Problem details: Determine how many lines of the material hold the string "Genes" and reply with only that number.

Raw data:
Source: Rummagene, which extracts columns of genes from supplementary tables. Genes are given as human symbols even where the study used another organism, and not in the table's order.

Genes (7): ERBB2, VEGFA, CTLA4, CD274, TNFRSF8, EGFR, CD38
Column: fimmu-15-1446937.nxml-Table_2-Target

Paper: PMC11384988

Solved exercise: 2